Ribosome - Lactiplantibacillus plantarum 16
KEGG pathway lpz03010
Organism: Lactiplantibacillus plantarum 16 (Prokaryotes > Bacteria > Bacilli > Lactiplantibacillus)
Class: Genetic Information Processing > Translation

Genes:
- Lp16_1455: 30S ribosomal protein S1 [K02945]
- Lp16_1598: 30S ribosomal protein S2 [K02967]
- Lp16_0836: 30S ribosomal protein S3 [K02982]
- Lp16_1832: 30S ribosomal protein S4 [K02986]
- Lp16_0846: 30S ribosomal protein S5 [K02988]
- Lp16_0007: 30S ribosomal protein S6 [K02990]
- Lp16_0827: 30S ribosomal protein S7 [K02992]
- Lp16_0843: 30S ribosomal protein S8 [K02994]
- Lp16_0867: 30S ribosomal protein S9 [K02996]
- Lp16_0829: 30S ribosomal protein S10 [K02946]
- Lp16_0853: 30S ribosomal protein S11 [K02948]
- Lp16_0826: 30S ribosomal protein S12 [K02950]
- Lp16_0852: 30S ribosomal protein S13 [K02952]
- Lp16_1732: 30S ribosomal protein S14 [K02954]
- Lp16_1658: 30S ribosomal protein S15 [K02956]
- Lp16_1253: 30S ribosomal protein S16 [K02959]
- Lp16_0839: 30S ribosomal protein S17 [K02961]
- Lp16_0009: 30S ribosomal protein S18 [K02963]
- Lp16_0834: 30S ribosomal protein S19 [K02965]
- Lp16_1659: 30S ribosomal protein S20 [K02968]
- Lp16_1541: 30S ribosomal protein S21 [K02970]
- Lp16_0537: 50S ribosomal protein L1 [K02863]
- Lp16_0833: 50S ribosomal protein L2 [K02886]
- Lp16_0830: 50S ribosomal protein L3 [K02906]
- Lp16_0831: 50S ribosomal protein L4 [K02926]
- Lp16_0842: 50S ribosomal protein L5 [K02931]
- Lp16_0844: 50S ribosomal protein L6 [K02933]
- Lp16_0539: 50S ribosomal protein L12/L7 [K02935]
- Lp16_0011: 50S ribosomal protein L9 [K02939]
- Lp16_0538: 50S ribosomal protein L10 [K02864]
- Lp16_0536: 50S ribosomal protein L11 [K02867]
- Lp16_0866: 50S ribosomal protein L13 [K02871]
- Lp16_0840: 50S ribosomal protein L14 [K02874]
- Lp16_0848: 50S ribosomal protein L15 [K02876]
- Lp16_0837: 50S ribosomal protein L16 [K02878]
- Lp16_0855: 50S ribosomal protein L17 [K02879]
- Lp16_0845: 50S ribosomal protein L18 [K02881]
- Lp16_1257: 50S ribosomal protein L19 [K02884]
- Lp16_1148: 50S ribosomal protein L20 [K02887]
- Lp16_1212: 50S ribosomal protein L21 [K02888]
- Lp16_0835: 50S ribosomal protein L22 [K02890]
- Lp16_0832: 50S ribosomal protein L23 [K02892]
- Lp16_0841: 50S ribosomal protein L24 [K02895]
- Lp16_1214: 50S ribosomal protein L27 [K02899]
- Lp16_1242: 50S ribosomal protein L28 [K02902]
- Lp16_0838: 50S ribosomal protein L29 [K02904]
- Lp16_0847: 50S ribosomal protein L30 [K02907]
- Lp16_0442: 50S ribosomal protein L31 [K02909]
- Lp16_0532: 50S ribosomal protein L33 [K02913]
- Lp16_1190: 50S ribosomal protein L33 type 1 [K02913]
- Lp16_1147: 50S ribosomal protein L35 [K02916]
- Lp16_16SrRNA01: 16S ribosomal RNA [K01977]
- Lp16_16SrRNA04: 16S ribosomal RNA [K01977]
- Lp16_16SrRNA05: 16S ribosomal RNA [K01977]
- Lp16_16SrRNA02: 16S ribosomal RNA [K01977]
- Lp16_16SrRNA03: 16S ribosomal RNA [K01977]
- Lp16_23SrRNA03: 23S ribosomal RNA [K01980]
- Lp16_23SrRNA04: 23S ribosomal RNA [K01980]
- Lp16_23SrRNA01: 23S ribosomal RNA [K01980]
- Lp16_23SrRNA05: 23S ribosomal RNA [K01980]
- Lp16_23SrRNA02: 23S ribosomal RNA [K01980]
- Lp16_5SrRNA01: 5S ribosomal RNA [K01985]
- Lp16_5SrRNA02: 5S ribosomal RNA [K01985]
- Lp16_5SrRNA03: 5S ribosomal RNA [K01985]
- Lp16_5SrRNA05: 5S ribosomal RNA [K01985]
- Lp16_5SrRNA04: 5S ribosomal RNA [K01985]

*-*-*

Problem description. Output, from the data above, the lines from the line with "- Lp16_0011: 50S" to the line with "- Lp16_0838: 50S" exactly as they stand, both ends included and nothing else.

Exercise response.
- Lp16_0011: 50S ribosomal protein L9 [K02939]
- Lp16_0538: 50S ribosomal protein L10 [K02864]
- Lp16_0536: 50S ribosomal protein L11 [K02867]
- Lp16_0866: 50S ribosomal protein L13 [K02871]
- Lp16_0840: 50S ribosomal protein L14 [K02874]
- Lp16_0848: 50S ribosomal protein L15 [K02876]
- Lp16_0837: 50S ribosomal protein L16 [K02878]
- Lp16_0855: 50S ribosomal protein L17 [K02879]
- Lp16_0845: 50S ribosomal protein L18 [K02881]
- Lp16_1257: 50S ribosomal protein L19 [K02884]
- Lp16_1148: 50S ribosomal protein L20 [K02887]
- Lp16_1212: 50S ribosomal protein L21 [K02888]
- Lp16_0835: 50S ribosomal protein L22 [K02890]
- Lp16_0832: 50S ribosomal protein L23 [K02892]
- Lp16_0841: 50S ribosomal protein L24 [K02895]
- Lp16_1214: 50S ribosomal protein L27 [K02899]
- Lp16_1242: 50S ribosomal protein L28 [K02902]
- Lp16_0838: 50S ribosomal protein L29 [K02904]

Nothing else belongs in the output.